=== Description of the task ===
Sift the listing for lines that hold the string "molecule" and pull them out.

=== Provided material ===

# monorden-449

Organism: Homo sapiens
Source: Enrichr library Old CMAP
Set type: genes differentially expressed after treatment with a drug or compound
Resource: http://www.broadinstitute.org/cmap/

Up-regulated or higher (100):
LAMP2, TADA3, CD5, HLA-C, PCYOX1, PDZD2, TRD, CFAP70, FAM222B, ZC3H13, GAD2, TMEM127, AIRIM, CNTN1, HSPA1A, IFT20, HCG9, KTN1, TOB2, HSPH1, HSPA6, NPIPA1, HIBCH, GRK5, CPOX,
ARHGAP5, CLU, AHSA1, TMED7, ZBTB40, GRIP2, TMEM187, PDCD2, EXOC7, NBL1, TSKU, ZFR, SLC19A1, STAG1, NPAT, DNAJB1, CREB3L1, DOCK10, HSPB1, NAA50, RBKS, PVR, GNA14, E2F5, MXD4,
SERPINH1, PBXIP1, ASIC1, AFF1, BAG3, ARHGEF28, TRADD, EDC4, GRWD1, BABAM2, CD2BP2, STAM2, CDK17, CD209, CASP7, PRKCA, ARFIP1, CWF19L1, EMC9, ADM2, CHRNA3, IFT25, VPS13D, RPS2, MAPK3,
EGFR, DNAJB14, KIF20B, FOXA2, TAX1BP1, LUZP1, GLG1, PCSK7, RPL23AP7, CHORDC1, TMEM97, CUL4B, IL7R, IFRD1, HNRNPH1, HSPA4L, LLGL1, NEDD4L, SERPINI1, DHX9, CACNG4, SDHAF3, EML2, PLEKHO2, INTS15

Down-regulated or lower (100):
- AAAS (aladin WD repeat nucleoporin)
- ABCA7 (ATP binding cassette subfamily A member 7)
- ACAA2 (acetyl-CoA acyltransferase 2)
- ACKR2 (atypical chemokine receptor 2)
- ACTN3 (actinin alpha 3)
- ACVR2B (activin A receptor type 2B)
- ADGRF1 (adhesion G protein-coupled receptor F1)
- ANXA2P1 (annexin A2 pseudogene 1)
- AXIN1 (axin 1)
- C11orf21 (chromosome 11 open reading frame 21)
- CA6 (carbonic anhydrase 6)
- CAMK4 (calcium/calmodulin dependent protein kinase IV)
- CCDC186 (coiled-coil domain containing 186)
- CD70 (CD70 molecule)
- CD82 (CD82 molecule)
- CD8A (CD8 subunit alpha)
- CEMIP (cell migration inducing hyaluronidase 1)
- CHAF1B (chromatin assembly factor 1 subunit B)
- CHRM4 (cholinergic receptor muscarinic 4)
- CHRM5 (cholinergic receptor muscarinic 5)
- CLCN2 (chloride voltage-gated channel 2)
- CLDN14 (claudin 14)
- CLUHP3 (CLUH pseudogene 3)
- CTRC (chymotrypsin C)
- DDB2 (damage specific DNA binding protein 2)
- DGKD (diacylglycerol kinase delta)
- DMTN (dematin actin binding protein)
- DTL (denticleless E3 ubiquitin protein ligase adapter)
- DUSP8 (dual specificity phosphatase 8)
- EVPL (envoplakin)
- FAM153A (family with sequence similarity 153 member A)
- FCGR1BP (Fc gamma receptor Ib, pseudogene)
- FOXJ1 (forkhead box J1)
- GCNT1 (glucosaminyl (N-acetyl) transferase 1)
- GREB1L (GREB1 like retinoic acid receptor coactivator)
- HCRTR2 (hypocretin receptor 2)
- HILPDA (hypoxia inducible lipid droplet associated)
- HIVEP3 (HIVEP zinc finger 3)
- HOXC10 (homeobox C10)
- IL22RA1 (interleukin 22 receptor subunit alpha 1)
- KLF11 (KLF transcription factor 11)
- LDHC (lactate dehydrogenase C)
- LINC03124 (long independently transcribed non-coding RNA 3124)
- LOC100131510
- LOC100288007
- LOC100293553
- LOC441601
- LOC730227
- LOC92973
- LRRK1 (leucine rich repeat kinase 1)
- LYPD1 (LY6/PLAUR domain containing 1)
- LYRM9 (LYR motif containing 9)
- MAL (mal, T cell differentiation protein (MAL blood group))
- MAP3K14 (mitogen-activated protein kinase kinase kinase 14)
- MMP3 (matrix metallopeptidase 3)
- MPPED1 (metallophosphoesterase domain containing 1)
- MTERF4 (mitochondrial transcription termination factor 4)
- NLK (nemo like kinase)
- NT5C (5', 3'-nucleotidase, cytosolic)
- NTSR1 (neurotensin receptor 1)
- NXPH3 (neurexophilin 3)
- OR10C1 (olfactory receptor family 10 subfamily C member 1)
- PADI1 (peptidyl arginine deiminase 1)
- PAGR1 (PAXIP1 associated glutamate rich protein 1)
- PAIP2B (poly(A) binding protein interacting protein 2B)
- PDE6A (phosphodiesterase 6A)
- PENK (proenkephalin)
- PHKG1 (phosphorylase kinase catalytic subunit gamma 1)
- PIK3C2B (phosphatidylinositol-4-phosphate 3-kinase catalytic subunit type 2 beta)
- PLCXD1 (phosphatidylinositol specific phospholipase C X domain containing 1)
- PNOC (prepronociceptin)
- PRKCE (protein kinase C epsilon)
- PRSS21 (serine protease 21)
- PRY (PTPN13 like Y-linked)
- PTPRN (protein tyrosine phosphatase receptor type N)
- RDH8 (retinol dehydrogenase 8)
- RHOBTB1 (Rho related BTB domain containing 1)
- SDC3 (syndecan 3)
- SIGLEC5 (sialic acid binding Ig like lectin 5)
- SLC27A5 (solute carrier family 27 member 5)
- SOX21 (SRY-box transcription factor 21)
- SPP2 (secreted phosphoprotein 2)
- SPTBN5 (spectrin beta, non-erythrocytic 5)
- SSTR4 (somatostatin receptor 4)
- TAS2R14 (taste 2 receptor member 14)
- THBS2 (thrombospondin 2)
- TMEM140 (transmembrane protein 140)
- TMPRSS5 (transmembrane serine protease 5)
- TNFSF8 (TNF superfamily member 8)
- TNS2 (tensin 2)
- TPSG1 (tryptase gamma 1)
- TRAIP (TRAF interacting protein)
- TRAPPC12 (trafficking protein particle complex subunit 12)
- TSPAN15 (tetraspanin 15)
- TULP2 (TUB like protein 2)
- VPS50 (VPS50 subunit of EARP/GARPII complex)
- WT1-AS (WT1 antisense RNA)
- YPEL1 (yippee like 1)
- ZNF354A (zinc finger protein 354A)
- ZNF767P (zinc finger family member 767, pseudogene)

=== Answer for the task ===
- CD70 (CD70 molecule)
- CD82 (CD82 molecule)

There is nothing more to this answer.